Are we forming a triple bottom? Yesterday’s reversal occurred at significant support for the S&P 500 Index, marking the third time since October that stocks have tried and failed to close below 2630. This, combined with a number of elevated sentiment indicators, increases the odds of stocks moving higher in our view. Later today on the LPL Research blog, we take a closer look at whether yesterday may have been the final washout in the bottoming process.

Big reversal. Stocks were down well over 2% in the morning, then staged a big reversal in the afternoon. The Dow was actually down more than 750 points at one point for consecutive days for the first time in history. The good news is it closed down only 79 points, for a 705 point jump off the intraday lows – the 8th largest move off the lows. The S&P 500 was down 2.9% at the lows and closed down only 0.2%. You have to go clear back to May 2010 the last time we saw a percentage move like that off the lows. Lastly, the Nasdaq was down 2.4% and closed positive. You have to go back 10 years the last time that happened.

November payrolls miss estimates. Nonfarm payrolls increased by 155K last month, below consensus expectations for 198K but still a very respectable number, particularly at this point in the business cycle. The overall unemployment rate held steady at 3.7% (lowest since 1969), as did the labor force participation rate (62.9%). The manufacturing sector sustained recent strength, adding 27K jobs, while construction (+5K) saw its weakest growth since March. Wages grew 0.2% month over month in November, while October was revised down 0.1% to +3.1% year over year, unchanged from the prior month’s reading. Overall the data paint a picture of a healthy U.S. labor market, but not one that would spur a more aggressive Fed.

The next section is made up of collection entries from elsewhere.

Organism: Candida parapsilosis CDC317
Source: Gene Ontology annotations
Aspect: cellular component
Evidence codes: IEA electronic annotation

Genes annotated directly (1):
- ROM2 (Rho family guanine nucleotide exchange factor): located in, IEA

GO term: inner layer of spore wall
Either of the two innermost layers of the spore wall, as described in Saccharomyces.
Identifier: GO:0005632
Parent terms: is a cellular anatomical structure; part of ascospore wall
# zinc chaperone activity

Organism: Gallus gallus
Source: Gene Ontology annotations
Aspect: molecular function
Evidence codes: IBA biological aspect of ancestor; IEA electronic annotation

Binding to and delivering zinc ions to a target protein.

Genes annotated directly (1):
- CBWD1 (COBW domain containing 1): enables, IBA; IEA

Identifier: GO:0140827
Synonyms: zinc carrier activity
Parent terms: is a metallochaperone activity
cell differentiation in spinal cord (GO:0021515)
Rattus norvegicus, miEAA, GO Annotations indirect mature

microRNAs (2):
rno-miR-34a-3p, rno-miR-34a-5p
- rgp1: (decreased length) AB + CRISPR1-rgp1 ZDB-PUB-200115-5; (increased angle to ceratohyal cartilage) rgp1<vmc4/vmc4> (AB) ZDB-PUB-230228-32; (increased angle to ceratohyal cartilage) rgp1<vmc6/vmc6> (AB) ZDB-PUB-230228-32; 1 more
- ric1: (morphology) WT + CRISPR2-ric1 + CRISPR3-ric1 ZDB-PUB-221210-9; (displaced) WT + CRISPR2-ric1 + CRISPR3-ric1 ZDB-PUB-221210-9
- rix: (decreased length) rix<m526/m526> (AB) ZDB-PUB-970210-31; (increased thickness) rix<m526/m526> (AB) ZDB-PUB-970210-31
- rmrp: (perichondral ossification delayed) rmrp<zf3563/zf3563> ZDB-PUB-190627-12; (increased amount) rmrp<zf3563/zf3563> ZDB-PUB-190627-12; (malformed) rmrp<zf3563/zf3563> ZDB-PUB-190627-12; 3 more
- rpl13: (increased angle to ceratohyal cartilage) rpl13<upv3/upv3> ZDB-PUB-201002-24; (decreased distance Meckel's cartilage) rpl13<upv3/upv3> ZDB-PUB-201002-24
- rptor: (decreased length) rptor<au93/au93> (AB) ZDB-PUB-240322-2
- rspo2: (decreased length) WT + CRISPR1-rspo2 + CRISPR2-rspo2 + CRISPR3-rspo2 + CRISPR4-rspo2 ZDB-PUB-210314-3
- runx3: (aplastic) WT + MO1-runx3 ZDB-PUB-121206-47
- sar1b: (malformed) AB + MO1-sar1b ZDB-PUB-150107-8
- sbds (SBDS ribosome maturation factor): (morphology) WT + MO4-sbds ZDB-PUB-120809-10
- scrib: (deformed) scrib<rw468/rw468> ZDB-PUB-151016-16; (bent) scrib<rw468/rw468> ZDB-PUB-151016-16
- scxa: (tendon malformed) scxa<kg170/kg170> (AB) ZDB-PUB-190518-9
- sec24d: (malformed) AB + MO1-sec24d ZDB-PUB-100511-10; (chondrocyte obtuse) sec24d<m494/m494> (AB) ZDB-PUB-100511-10; (malformed) sec24d<m606/m606> (AB) ZDB-PUB-100511-10
- ser: (kinked) ser<tk18/tk18> ZDB-PUB-970210-29; (mislocalised posteriorly) ser<tk18/tk18> ZDB-PUB-970210-29
- sez6l2: (increased angle to ceratohyal cartilage) zf195Tg + CRISPR5-sez6l2 (AB) ZDB-PUB-190926-10
- shoc2: (angle ceratohyal cartilage) shoc2<uky101/uky101> ZDB-PUB-181018-7; (length) shoc2<uky101/uky101> ZDB-PUB-181018-7
- skib (SKI proto-oncogene b): (shortened) WT + MO1-skib ZDB-PUB-121010-38
- slc35b2: (chondrocyte disorganized) slc35b2<to216z/to216z> ZDB-PUB-110110-31
- smad5: (fused with ceratobranchial 1 cartilage) smad5<b1100/b1100> ZDB-PUB-111027-51; (fused with ceratobranchial cartilage) smad5<b1100/b1100> ZDB-PUB-160429-8
- smarca4a: (decreased size) smarca4a<s481/s481> ZDB-PUB-151111-3
- smarcal1: (decreased size) AB + MO1-smarcal1 ZDB-PUB-100105-21
- smc5: (decreased length) smc5<rj51/rj51> ZDB-PUB-230112-1; (increased angle to ceratohyal cartilage) smc5<rj51/rj51> ZDB-PUB-230112-1
- smchd1: (malformed) zf195Tg + CRISPR1-smchd1 (AB) ZDB-PUB-170110-3; (malformed) zf195Tg + MO1-smchd1 (AB) ZDB-PUB-170110-3; (malformed) zf195Tg + MO2-smchd1 (AB) ZDB-PUB-170110-3
- smoc2: (flattened) WT + MO3-smoc2 ZDB-PUB-130416-20; (inverted) WT + MO4-smoc2 ZDB-PUB-130416-20; (flattened) WT + MO4-smoc2 ZDB-PUB-130416-20; 1 more
Relations of Homo sapiens ZNF185 in MSigDB transcription factor motif sets, through Pathway Commons

ZNF185 has its expression controlled by NFE2L1.
RPL6 (Homo sapiens): relations recorded in MSigDB transcription factor motif sets

RPL6 has its expression controlled by ELK1; ETS1; GABPB1.
Organism: Homo sapiens
Source: miEAA, NPInter mature

microRNAs (12):
hsa-miR-1182, hsa-miR-2117, hsa-miR-331-3p, hsa-miR-651-5p, hsa-miR-141-3p, hsa-miR-876-3p, hsa-miR-4327, hsa-miR-1322, hsa-miR-4312, hsa-miR-200a-3p, hsa-miR-374b-3p, hsa-miR-1293

microRNA set: PCDHA12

OPEC, allies reach production cut deal. WTI crude oil prices are rallying after reports out this morning indicated OPEC and its allies agreed to curtail production by 1.2M barrels per day (bpd), a figure at the higher end of the 0.5-1.5M bpd range that had been discussed. Iran was reportedly able to secure exemptions as it deals with strict U.S. sanctions, while Russia, which had been noncommittal ahead of the talks, agreed to cut ~230K bpd. The cuts, led by Saudi Arabia, come amid political pressure from President Donald Trump to keep prices from ramping back up too much. The deal will be reviewed in April and has provided a near-term boost for oil, but the U.S.’ ability to quickly ramp up production levels suggests a scenario where prices getting back into the mid-$70 range is unlikely over the next ~12 months.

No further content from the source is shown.